Below are the notes I used for the Akubra update in today's architecture meeting.

What's Akubra About?

  • A standard Java interface for reading/writing files, but at a different level of abstraction than a filesystem
  • Transactional by design (but implementations may ignore transaction semantics)
  • Exploring web-based exposure
  • From the Akubra wiki: Requirements and Goals

Note: The Akubra wiki is hosted at http://topazproject.org/akubra

Anyone is welcome to sign up to the dev and general mailing lists.

Filesystem vs.
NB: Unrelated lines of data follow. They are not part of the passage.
14144. (No1) (HMR_7652No1)
   pmet_HMR_7652 [cytosol] + 0.00925926 prot_Q9UHH9 [peroxisome] → 5-pp-inspP5 [cytosol] + ADP [cytosol]

14145. (No2) (HMR_7652No2)
   pmet_HMR_7652 [cytosol] + 7.30994e-06 prot_O43314 [peroxisome] → 5-pp-inspP5 [cytosol] + ADP [cytosol]

14146. (No3) (HMR_7652No3)
   pmet_HMR_7652 [cytosol] + 0.00925926 prot_Q96PC2 [peroxisome] → 5-pp-inspP5 [cytosol] + ADP [cytosol]

14147. (No4) (HMR_7652No4)
   pmet_HMR_7652 [cytosol] + 7.30994e-06 prot_Q6PFW1 [peroxisome] → 5-pp-inspP5 [cytosol] + ADP [cytosol]

14148. (No5) (HMR_7652No5)
   pmet_HMR_7652 [cytosol] + 0.00925926 prot_Q92551 [peroxisome] → 5-pp-inspP5 [cytosol] + ADP [cytosol]

14149. (No1) (HMR_7654No1)
   0.00925926 prot_Q9UHH9 [peroxisome] + pmet_HMR_7654 [nucleus] → myo-inositol-hexakisphosphate [nucleus] + Pi [nucleus]

14150. (No2) (HMR_7654No2)
   7.30994e-06 prot_O43314 [peroxisome] + pmet_HMR_7654 [nucleus] → myo-inositol-hexakisphosphate [nucleus] + Pi [nucleus]

14151. (No3) (HMR_7654No3)
   0.00925926 prot_Q96PC2 [peroxisome] + pmet_HMR_7654 [nucleus] → myo-inositol-hexakisphosphate [nucleus] + Pi [nucleus]

14152. (No4) (HMR_7654No4)
   7.30994e-06 prot_Q6PFW1 [peroxisome] + pmet_HMR_7654 [nucleus] → myo-inositol-hexakisphosphate [nucleus] + Pi [nucleus]

14153. (No5) (HMR_7654No5)
   0.00925926 prot_Q92551 [peroxisome] + pmet_HMR_7654 [nucleus] → myo-inositol-hexakisphosphate [nucleus] + Pi [nucleus]

14154. (No1) (HMR_7655No1)
   4.62963e-06 prot_Q9BW91 [peroxisome] + pmet_HMR_7655 [cytosol] → myo-inositol-hexakisphosphate [cytosol] + Pi [cytosol]

14155. (No2) (HMR_7655No2)
   pmet_HMR_7655 [cytosol] + 1.15741e-06 prot_Q9NZJ9 [peroxisome] → myo-inositol-hexakisphosphate [cytosol] + Pi [cytosol]

14156. (No3) (HMR_7655No3)
   pmet_HMR_7655 [cytosol] + 0.000347222 prot_Q96G61 [peroxisome] → myo-inositol-hexakisphosphate [cytosol] + Pi [cytosol]

14157. (No1) (HMR_7656No1)
   7.30994e-06 prot_O43314 [peroxisome] + pmet_HMR_7656 [cytosol] → 1D-myo-inositol-bisdiphosphate-tetrakisphosphate [cytosol] + ADP [cytosol]

14158. (No2) (HMR_7656No2)
   7.30994e-06 prot_Q6PFW1 [peroxisome] + pmet_HMR_7656 [cytosol] → 1D-myo-inositol-bisdiphosphate-tetrakisphosphate [cytosol] + ADP [cytosol]

14159. (No1) (HMR_8800No1)
   1D-myo-inositol-1,3,4,6-tetrakisphosphate [nucleus] + ATP [nucleus] + 8.06127e-05 prot_Q8NFU5 [peroxisome] → 1D-myo-inositol-1,3,4,5,6-pentakisphosphate [nucleus] + ADP [nucleus]

14160. (No1) (HMR_8807No1)
   H2O [nucleus] + phosphatidylinositol-3,4,5-trisphosphate [nucleus] + 0.00231481 prot_P60484 [peroxisome] → phosphatidylinositol-4,5-bisphosphate [nucleus] + Pi [nucleus]

14161. (No1) (HMR_8818No1)
   H2O [nucleus] + phosphatidylinositol-4,5-bisphosphate [nucleus] + 1.00766e-06 prot_Q9NQ66 [peroxisome] → 1,2-diacylglycerol-LD-TAG pool [nucleus] + D-myo-inositol-1,4,5-trisphosphate [nucleus]

14162. (No1) (HMR_8804No1)
   ATP [nucleus] + D-myo-inositol-1,4,5-trisphosphate [nucleus] + 8.06127e-05 prot_Q8NFU5 [peroxisome] → 1D-myo-inositol-1,4,5,6-tetrakisphosphate [nucleus] + ADP [nucleus]

14163. (No1) (HMR_8803No1)
   1D-myo-inositol-1,4,5,6-tetrakisphosphate [nucleus] + ATP [nucleus] + 8.06127e-05 prot_Q8NFU5 [peroxisome] → 1D-myo-inositol-1,3,4,5,6-pentakisphosphate [nucleus] + ADP [nucleus]

14164. (No1) (HMR_8805No1)
   ATP [nucleus] + D-myo-inositol-1,4,5-trisphosphate [nucleus] + 8.06127e-05 prot_Q8NFU5 [peroxisome] → 1D-myo-inositol-1,3,4,5-tetrakisphosphate [nucleus] + ADP [nucleus]

14165. (No1) (HMR_8799No1)
   1D-myo-inositol-1,3,4,5-tetrakisphosphate [nucleus] + ATP [nucleus] + 8.06127e-05 prot_Q8NFU5 [peroxisome] → 1D-myo-inositol-1,3,4,5,6-pentakisphosphate [nucleus] + ADP [nucleus]

14166. (No1) (HMR_8813No1)
   0.00172249 prot_O14986 [peroxisome] + pmet_HMR_8813 [cytosol] → 1-phosphatidyl-1D-myo-inositol-3,4-bisphosphate [cytosol] + ADP [cytosol]

14167. (No2) (HMR_8813No2)
   0.00172249 prot_Q99755 [peroxisome] + pmet_HMR_8813 [cytosol] → 1-phosphatidyl-1D-myo-inositol-3,4-bisphosphate [cytosol] + ADP [cytosol]

14168. (No3) (HMR_8813No3)
   0.00172249 prot_Q5T9C9 [peroxisome] + pmet_HMR_8813 [cytosol] → 1-phosphatidyl-1D-myo-inositol-3,4-bisphosphate [cytosol] + ADP [cytosol]

14169. (No4) (HMR_8813No4)
   0.00172249 prot_O60331 [peroxisome] + pmet_HMR_8813 [cytosol] → 1-phosphatidyl-1D-myo-inositol-3,4-bisphosphate [cytosol] + ADP [cytosol]

14170. (No1) (HMR_8815No1)
   0.00172249 prot_O14986 [peroxisome] + pmet_HMR_8815 [cytosol] → ADP [cytosol] + phosphatidylinositol-3,5-bisphosphate [cytosol]

14171. (No2) (HMR_8815No2)
   0.00172249 prot_Q99755 [peroxisome] + pmet_HMR_8815 [cytosol] → ADP [cytosol] + phosphatidylinositol-3,5-bisphosphate [cytosol]

14172. (No3) (HMR_8815No3)
   0.00172249 prot_Q5T9C9 [peroxisome] + pmet_HMR_8815 [cytosol] → ADP [cytosol] + phosphatidylinositol-3,5-bisphosphate [cytosol]

14173. (No4) (HMR_8815No4)
   0.00172249 prot_O60331 [peroxisome] + pmet_HMR_8815 [cytosol] → ADP [cytosol] + phosphatidylinositol-3,5-bisphosphate [cytosol]

14174. (No1) (HMR_8822No1)
   1.00766e-06 prot_Q15147 [peroxisome] + pmet_HMR_8822 [cytosol] → 1,2-diacylglycerol-LD-TAG pool [cytosol] + 1D-myo-inositol-1,4-bisphosphate [cytosol]

14175. (No2) (HMR_8822No2)
   1.00766e-06 prot_Q4KWH8 [peroxisome] + pmet_HMR_8822 [cytosol] → 1,2-diacylglycerol-LD-TAG pool [cytosol] + 1D-myo-inositol-1,4-bisphosphate [cytosol]

14176. (No3) (HMR_8822No3)
   1.00766e-06 prot_Q9BRC7 [peroxisome] + pmet_HMR_8822 [cytosol] → 1,2-diacylglycerol-LD-TAG pool [cytosol] + 1D-myo-inositol-1,4-bisphosphate [cytosol]

14177. (No4) (HMR_8822No4)
   1.00766e-06 prot_Q15111 [peroxisome] + pmet_HMR_8822 [cytosol] → 1,2-diacylglycerol-LD-TAG pool [cytosol] + 1D-myo-inositol-1,4-bisphosphate [cytosol]

14178. (No5) (HMR_8822No5)
   1.00766e-06 prot_P19174 [peroxisome] + pmet_HMR_8822 [cytosol] → 1,2-diacylglycerol-LD-TAG pool [cytosol] + 1D-myo-inositol-1,4-bisphosphate [cytosol]

14179. (No6) (HMR_8822No6)
   1.00766e-06 prot_Q00722 [peroxisome] + pmet_HMR_8822 [cytosol] → 1,2-diacylglycerol-LD-TAG pool [cytosol] + 1D-myo-inositol-1,4-bisphosphate [cytosol]

14180. (No7) (HMR_8822No7)
   1.00766e-06 prot_Q9P212 [peroxisome] + pmet_HMR_8822 [cytosol] → 1,2-diacylglycerol-LD-TAG pool [cytosol] + 1D-myo-inositol-1,4-bisphosphate [cytosol]

14181. (No8) (HMR_8822No8)
   1.00766e-06 prot_Q86YW0 [peroxisome] + pmet_HMR_8822 [cytosol] → 1,2-diacylglycerol-LD-TAG pool [cytosol] + 1D-myo-inositol-1,4-bisphosphate [cytosol]

14182. (No9) (HMR_8822No9)
   1.00766e-06 prot_O75038 [peroxisome] + pmet_HMR_8822 [cytosol] → 1,2-diacylglycerol-LD-TAG pool [cytosol] + 1D-myo-inositol-1,4-bisphosphate [cytosol]

14183. (No10) (HMR_8822No10)
   1.00766e-06 prot_Q01970 [peroxisome] + pmet_HMR_8822 [cytosol] → 1,2-diacylglycerol-LD-TAG pool [cytosol] + 1D-myo-inositol-1,4-bisphosphate [cytosol]

14184. (No11) (HMR_8822No11)
   1.00766e-06 prot_Q9UPR0 [peroxisome] + pmet_HMR_8822 [cytosol] → 1,2-diacylglycerol-LD-TAG pool [cytosol] + 1D-myo-inositol-1,4-bisphosphate [cytosol]

14185. (No12) (HMR_8822No12)
   1.00766e-06 prot_Q8N3E9 [peroxisome] + pmet_HMR_8822 [cytosol] → 1,2-diacylglycerol-LD-TAG pool [cytosol] + 1D-myo-inositol-1,4-bisphosphate [cytosol]

14186. (No13) (HMR_8822No13)
   1.00766e-06 prot_Q9NQ66 [peroxisome] + pmet_HMR_8822 [cytosol] → 1,2-diacylglycerol-LD-TAG pool [cytosol] + 1D-myo-inositol-1,4-bisphosphate [cytosol]

14187. (No14) (HMR_8822No14)
   1.00766e-06 prot_P51178 [peroxisome] + pmet_HMR_8822 [cytosol] → 1,2-diacylglycerol-LD-TAG pool [cytosol] + 1D-myo-inositol-1,4-bisphosphate [cytosol]

14188. (No15) (HMR_8822No15)
   1.00766e-06 prot_P16885 [peroxisome] + pmet_HMR_8822 [cytosol] → 1,2-diacylglycerol-LD-TAG pool [cytosol] + 1D-myo-inositol-1,4-bisphosphate [cytosol]

14189. (No16) (HMR_8822No16)
   1.00766e-06 prot_Q0VAA5 [peroxisome] + pmet_HMR_8822 [cytosol] → 1,2-diacylglycerol-LD-TAG pool [cytosol] + 1D-myo-inositol-1,4-bisphosphate [cytosol]

14190. (No1) (HMR_8823No1)
   1-phosphatidyl-1D-myo-inositol-4-phosphate [nucleus] + H2O [nucleus] + 1.00766e-06 prot_Q9NQ66 [peroxisome] → 1,2-diacylglycerol-LD-TAG pool [nucleus] + 1D-myo-inositol-1,4-bisphosphate [nucleus]

14191. (No1) (HMR_8825No1)
   7.78089e-07 prot_O00443 [peroxisome] + pmet_HMR_8825 [endoplasmic reticulum] → ADP [endoplasmic reticulum] + phosphatidylinositol-3,5-bisphosphate [endoplasmic reticulum]

14192. (No2) (HMR_8825No2)
   7.78089e-07 prot_O00750 [peroxisome] + pmet_HMR_8825 [endoplasmic reticulum] → ADP [endoplasmic reticulum] + phosphatidylinositol-3,5-bisphosphate [endoplasmic reticulum]

14193. (No3) (HMR_8825No3)
   7.78089e-07 prot_O75747 [peroxisome] + pmet_HMR_8825 [endoplasmic reticulum] → ADP [endoplasmic reticulum] + phosphatidylinositol-3,5-bisphosphate [endoplasmic reticulum]

14194. (No1) (HMR_8827No1)
   7.78089e-07 prot_O00443 [peroxisome] + pmet_HMR_8827 [endoplasmic reticulum] → 1-phosphatidyl-1D-myo-inositol-3-phosphate [endoplasmic reticulum] + ADP [endoplasmic reticulum]

14195. (No2) (HMR_8827No2)
   7.78089e-07 prot_O00750 [peroxisome] + pmet_HMR_8827 [endoplasmic reticulum] → 1-phosphatidyl-1D-myo-inositol-3-phosphate [endoplasmic reticulum] + ADP [endoplasmic reticulum]

14196. (No3) (HMR_8827No3)
   7.78089e-07 prot_O75747 [peroxisome] + pmet_HMR_8827 [endoplasmic reticulum] → 1-phosphatidyl-1D-myo-inositol-3-phosphate [endoplasmic reticulum] + ADP [endoplasmic reticulum]

14197. (No1) (HMR_8832No1)
   1.00766e-06 prot_Q15147 [peroxisome] + pmet_HMR_8832 [cytosol] → 1,2-diacylglycerol-LD-TAG pool [cytosol] + inositol-1-phosphate [cytosol]

14198. (No2) (HMR_8832No2)
   1.00766e-06 prot_Q4KWH8 [peroxisome] + pmet_HMR_8832 [cytosol] → 1,2-diacylglycerol-LD-TAG pool [cytosol] + inositol-1-phosphate [cytosol]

BlobStore

Common filesystems:

  • Have directories
  • Can provide system metadata about files (e.g. size, modified date)
  • Allow partial reads and writes of files

An Akubra BlobStore:

  • Has a collection of URI-addressable bitstreams (no "directories")
  • Only provides the size of each file -- is not concerned with other system metadata (yet?).
  • May allow partial reads (InputStreams can skip()...)
  • Does not allow partial writes

Java API

This is in flux.  We are currently testing the design with a simple filesystem implementation.

Blob (A finite, readable bitstream)
BlobStore (For getting connections)
BlobStoreConnection (For CRUD operations) 

 Transactions

  Level of support varies per-implementation (some can "fake it")
  Why: To execute a mixed set of CRUD operations of several files as one atomic unit of work.
  Observation: We can build a transactional blob store on top of a non-transactional one...with the help of a DB.

Example non-transactional BlobStore: FSBlobStore (see FSBlobStoreConnection)

Higher-level BlobStore TBD:

  • Uses FSBlobStore to persist data
  • Uses database to support transactions (via id mapping)

Other possible storage Plug-Ins:

  • S3 (anything based on current LLStore should be easy to port over)
  • ZFS (already transactional, does not need layering)
  • Centera (content-addressible...ids not available till content is written)
  • Sam/QFS (hierarchical storage implies graceful handling of delays...not a use case we've factored in yet)

Web-based exposure?

  • Opens up use of akubra-java impls to other (remotely-running) programs
  • Allows an akubra impl that's a client to remote akubra instance
  • Lots of interesting possibilities!